[RECORDS]

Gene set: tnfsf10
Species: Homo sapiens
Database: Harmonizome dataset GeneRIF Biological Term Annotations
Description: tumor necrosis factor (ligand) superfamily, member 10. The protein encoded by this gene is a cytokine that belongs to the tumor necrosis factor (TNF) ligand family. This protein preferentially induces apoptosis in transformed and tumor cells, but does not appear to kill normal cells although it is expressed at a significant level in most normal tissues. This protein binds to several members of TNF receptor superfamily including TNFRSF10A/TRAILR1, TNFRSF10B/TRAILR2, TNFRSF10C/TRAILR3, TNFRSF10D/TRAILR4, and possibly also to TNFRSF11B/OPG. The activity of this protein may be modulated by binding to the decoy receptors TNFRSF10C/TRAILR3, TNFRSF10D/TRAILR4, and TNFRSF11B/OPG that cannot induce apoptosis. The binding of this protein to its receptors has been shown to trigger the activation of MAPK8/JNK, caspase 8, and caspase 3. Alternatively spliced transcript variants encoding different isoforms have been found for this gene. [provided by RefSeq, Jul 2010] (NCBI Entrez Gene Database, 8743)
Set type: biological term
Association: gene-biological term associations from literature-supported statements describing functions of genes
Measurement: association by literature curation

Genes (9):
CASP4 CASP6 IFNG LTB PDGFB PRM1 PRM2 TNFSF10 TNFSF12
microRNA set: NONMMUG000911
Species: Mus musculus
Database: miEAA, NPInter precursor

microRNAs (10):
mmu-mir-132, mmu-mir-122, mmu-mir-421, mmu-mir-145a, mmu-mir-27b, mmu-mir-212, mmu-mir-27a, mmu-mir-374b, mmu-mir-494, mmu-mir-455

[/RECORDS]

◆ YOUR ASSIGNMENT
Where in the records does the word "Species" appear? Copy each line that holds it.

◆ RESULT
Species: Homo sapiens
Species: Mus musculus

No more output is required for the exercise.